In the near future, a large number of gravitational-wave sources will be observed by the Advanced LIGO and Virgo detectors. The Max Planck Institute for Gravitational Physics (Albert Einstein Institute; AEI) in Potsdam plays a leading role in the development of waveform models and in the extraction of astrophysical and fundamental physics information upon detection, such as their masses, spins, neutron-star’s equation-of-state, Universe’s expansion rate, and distances from Earth. Shibata’s research focus is a perfect supplement to the already existing competence at the AEI. “I am thrilled that Masaru Shibata will join our institute and I am looking forward to fruitful interactions and collaborations,” says Professor Alessandra Buonanno, director of the Astrophysical and Cosmological Relativity division. “Neutron stars are among the most extreme sources of gravitational waves and we expect to learn much more about their exotic internal structure in the future. Shibata’s arrival is timely and his expertise fits perfectly into our vision of a modern institute capable of taking advantage of new discoveries in the field of gravity.” Her colleague Professor Hermann Nicolai agrees and adds: “Shibata is a true world leader in his field and I look forward to having him as a colleague and co-director at the institute.”

Masaru Shibata focuses on theoretical general relativistic astrophysics. He has been working on numerical solutions of Einstein’s theory of general relativity. For highly complex processes such as merging neutron stars and/or black holes these non-linear differential equations cannot be solved analytically. Therefore, numerical relativity simulations using high-performance computers are the suitable approach for theoretical studies. Numerical relativity simulations play an important role in predicting accurate gravitational waveforms for the search in the detector data and for exploring high-energy phenomena such as supernova explosions and gamma-ray bursts.

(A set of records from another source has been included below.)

De Novo Triacylglycerol Biosynthesis TG(24:1(15Z)/18:3(9Z,12Z,15Z)/20:5(5Z,8Z,11Z,14Z,17Z)) (PW174523)

Organism: Rattus norvegicus
Category: Metabolic
Propagated by homology from PW024935

Description
A triglyceride (TG, triacylglycerol, TAG, or triacylglyceride) is an ester derived from glycerol and three fatty acids. Triglycerides are the main constituents of body fat in humans and other animals, as well as vegetable fat. They are also present in the blood to enable the bidirectional transference of adipose fat and blood glucose from the liver, and are a major component of human skin oils. (Wikipedia) De novo biosynthesis of triglycerides is also known as the phosphatidic acid pathway, and it is mainly associated with the liver and adipose tissue. All membrane-localized enzymes are coloured dark green in the image. First, dihydroxyacetone phosphate (or glycerone phosphate) from glycolysis is used by the cytosolic enzyme glycerol-3-phosphate dehydrogenase [NAD(+)] to synthesize sn-glycerol 3-phosphate. Second, the mitochondrial outer membrane enzyme glycerol-3-phosphate acyltransferase esterifies an acyl-group to the sn-1 position of sn-glycerol 3-phosphate to form 1-acyl-sn-glycerol 3-phosphate (lysophosphatidic acid or LPA). The next three steps are localized to the endoplasmic reticulum membrane. The enzyme 1-acyl-sn-glycerol-3-phosphate acyltransferase converts LPA into phosphatidic acid (1,2-diacyl-sn-glycerol 3-phosphate) by esterifying an acyl-group to the sn-2 position of the glycerol backbone. Next, magnesium-dependent phosphatidate phosphatase catalyzes the conversion of phosphatidic acid into diacylglycerol. Last, the enzyme diacylglycerol O-acyltransferase synthesizes triacylglycerol from diacylglycerol and a fatty acyl-CoA.

Proteins
Glycerol-3-phosphate dehydrogenase [NAD(+)], cytoplasmic (Gpd1, Q5I0F4)

Metabolites
Coenzyme A; DG(24:1(15Z)/18:3(9Z,12Z,15Z)/0:0); Dihydroxyacetone phosphate; Eicosapentaenoyl-CoA; Glycerol 3-phosphate; Hydrogen Ion; LysoPA(24:1(15Z)/0:0); NAD; NADH; Nervonoyl-CoA; PA(24:1(15Z)/18:3(9Z,12Z,15Z)); Phosphate; TG(24:1(15Z)/18:3(9Z,12Z,15Z)/20:5(5Z,8Z,11Z,14Z,17Z)); Water; α-Linolenoyl-CoA

Reactions among these elements
1. Dihydroxyacetone phosphate + NADH => Glycerol 3-phosphate + NAD; catalyst: Glycerol-3-phosphate dehydrogenase [NAD(+)], cytoplasmic
2. Nervonoyl-CoA + Glycerol 3-phosphate => Coenzyme A + LysoPA(24:1(15Z)/0:0); catalyst: Glycerol-3-phosphate acyltransferase (Gpat2)
3. LysoPA(24:1(15Z)/0:0) + α-Linolenoyl-CoA => Coenzyme A + PA(24:1(15Z)/18:3(9Z,12Z,15Z)); catalyst: 1-Acyl-sn-glycerol-3-phosphate acyltransferase
4. PA(24:1(15Z)/18:3(9Z,12Z,15Z)) + Water => DG(24:1(15Z)/18:3(9Z,12Z,15Z)/0:0) + Phosphate; catalyst: Phosphatidate phosphatase
5. DG(24:1(15Z)/18:3(9Z,12Z,15Z)/0:0) + Eicosapentaenoyl-CoA => TG(24:1(15Z)/18:3(9Z,12Z,15Z)/20:5(5Z,8Z,11Z,14Z,17Z)) + Coenzyme A; catalyst: Diacylglycerol O-acyltransferase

Masaru Shibata earned his PhD in physics at Kyoto University in Japan. While at Osaka University as an assistant professor (1993 – 2000) he became visiting professor at the University of Illinois at Urbana-Champaign, USA. In 2000 he has been appointed associate professor at the University of Tokyo. He joined the Yukawa Institute for Theoretical Physics at Kyoto University as a full professor in 2009. Shibata is a Fellow of the International Society on General Relativity and Gravitation. He was awarded the Nishinomiya-Yukawa Memorial Prize in 2003 and an Outstanding Paper Award of the Physical Society of Japan in 2008. In 2010, Shibata received one of the Excellent Young Researchers Prizes of the Japan Society for the Promotion of Science.